# [Task brief]
What lines of the data below include the word "cDNA"? Report them by copying each.

Stored records:
· · · · · · ·
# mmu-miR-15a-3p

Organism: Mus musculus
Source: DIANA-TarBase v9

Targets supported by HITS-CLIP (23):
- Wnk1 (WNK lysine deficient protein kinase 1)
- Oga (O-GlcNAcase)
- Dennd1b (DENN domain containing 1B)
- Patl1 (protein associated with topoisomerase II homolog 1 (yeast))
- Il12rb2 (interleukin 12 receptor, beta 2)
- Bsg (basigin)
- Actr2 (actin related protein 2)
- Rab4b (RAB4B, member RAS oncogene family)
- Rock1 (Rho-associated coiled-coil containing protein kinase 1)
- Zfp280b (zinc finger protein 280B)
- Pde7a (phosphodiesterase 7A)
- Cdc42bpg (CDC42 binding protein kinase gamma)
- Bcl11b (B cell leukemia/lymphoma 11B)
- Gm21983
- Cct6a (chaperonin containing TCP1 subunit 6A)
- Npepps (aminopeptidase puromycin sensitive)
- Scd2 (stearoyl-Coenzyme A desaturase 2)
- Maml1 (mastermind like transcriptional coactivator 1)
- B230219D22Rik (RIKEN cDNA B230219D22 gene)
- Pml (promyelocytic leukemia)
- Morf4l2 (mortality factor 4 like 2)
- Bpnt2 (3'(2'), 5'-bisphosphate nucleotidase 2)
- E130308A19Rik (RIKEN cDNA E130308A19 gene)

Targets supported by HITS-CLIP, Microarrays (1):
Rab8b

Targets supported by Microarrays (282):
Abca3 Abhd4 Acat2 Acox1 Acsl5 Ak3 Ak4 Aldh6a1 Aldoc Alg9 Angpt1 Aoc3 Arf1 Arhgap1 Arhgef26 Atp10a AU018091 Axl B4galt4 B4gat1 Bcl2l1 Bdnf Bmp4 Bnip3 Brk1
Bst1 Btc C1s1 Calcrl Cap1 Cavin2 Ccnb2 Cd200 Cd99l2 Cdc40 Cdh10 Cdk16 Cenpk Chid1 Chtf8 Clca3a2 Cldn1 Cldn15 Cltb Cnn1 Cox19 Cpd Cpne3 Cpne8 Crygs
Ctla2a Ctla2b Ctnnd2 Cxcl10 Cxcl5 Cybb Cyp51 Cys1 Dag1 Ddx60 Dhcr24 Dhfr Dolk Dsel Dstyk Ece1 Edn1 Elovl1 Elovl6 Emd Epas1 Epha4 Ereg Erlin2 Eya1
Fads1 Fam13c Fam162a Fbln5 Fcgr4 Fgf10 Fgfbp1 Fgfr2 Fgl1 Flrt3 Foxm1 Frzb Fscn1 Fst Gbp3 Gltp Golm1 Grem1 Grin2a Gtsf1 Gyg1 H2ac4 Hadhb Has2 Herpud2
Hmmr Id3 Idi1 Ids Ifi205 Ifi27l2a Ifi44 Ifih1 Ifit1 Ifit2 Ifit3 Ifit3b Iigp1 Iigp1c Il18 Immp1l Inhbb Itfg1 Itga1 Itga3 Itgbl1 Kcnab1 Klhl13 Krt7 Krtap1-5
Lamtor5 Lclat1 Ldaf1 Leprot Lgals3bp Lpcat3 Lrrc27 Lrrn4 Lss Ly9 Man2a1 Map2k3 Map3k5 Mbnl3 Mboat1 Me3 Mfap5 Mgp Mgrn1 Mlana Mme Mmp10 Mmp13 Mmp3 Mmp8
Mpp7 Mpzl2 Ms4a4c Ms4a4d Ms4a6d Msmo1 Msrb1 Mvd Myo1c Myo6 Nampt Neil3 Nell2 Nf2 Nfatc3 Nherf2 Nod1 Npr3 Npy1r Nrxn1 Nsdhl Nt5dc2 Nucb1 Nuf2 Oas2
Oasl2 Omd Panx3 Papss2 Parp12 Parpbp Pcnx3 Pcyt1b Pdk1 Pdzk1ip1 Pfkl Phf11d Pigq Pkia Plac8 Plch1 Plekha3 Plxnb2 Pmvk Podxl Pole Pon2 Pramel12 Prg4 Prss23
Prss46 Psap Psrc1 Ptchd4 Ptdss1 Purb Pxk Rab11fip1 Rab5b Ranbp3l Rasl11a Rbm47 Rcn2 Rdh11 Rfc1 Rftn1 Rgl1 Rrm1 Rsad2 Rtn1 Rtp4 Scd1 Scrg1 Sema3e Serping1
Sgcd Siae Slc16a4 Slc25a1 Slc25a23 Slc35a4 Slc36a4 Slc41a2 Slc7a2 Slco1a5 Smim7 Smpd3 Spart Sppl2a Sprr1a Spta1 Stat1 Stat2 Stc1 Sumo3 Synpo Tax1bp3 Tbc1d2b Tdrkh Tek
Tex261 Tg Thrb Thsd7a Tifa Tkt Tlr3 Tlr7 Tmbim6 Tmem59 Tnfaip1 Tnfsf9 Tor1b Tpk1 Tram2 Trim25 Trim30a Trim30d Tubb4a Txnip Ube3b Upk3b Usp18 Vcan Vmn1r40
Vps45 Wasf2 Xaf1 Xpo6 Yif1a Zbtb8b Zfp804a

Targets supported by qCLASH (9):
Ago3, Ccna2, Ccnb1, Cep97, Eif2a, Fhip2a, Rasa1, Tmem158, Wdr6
· · · · · · ·
# [Output for this exercise]
- B230219D22Rik (RIKEN cDNA B230219D22 gene)
- E130308A19Rik (RIKEN cDNA E130308A19 gene)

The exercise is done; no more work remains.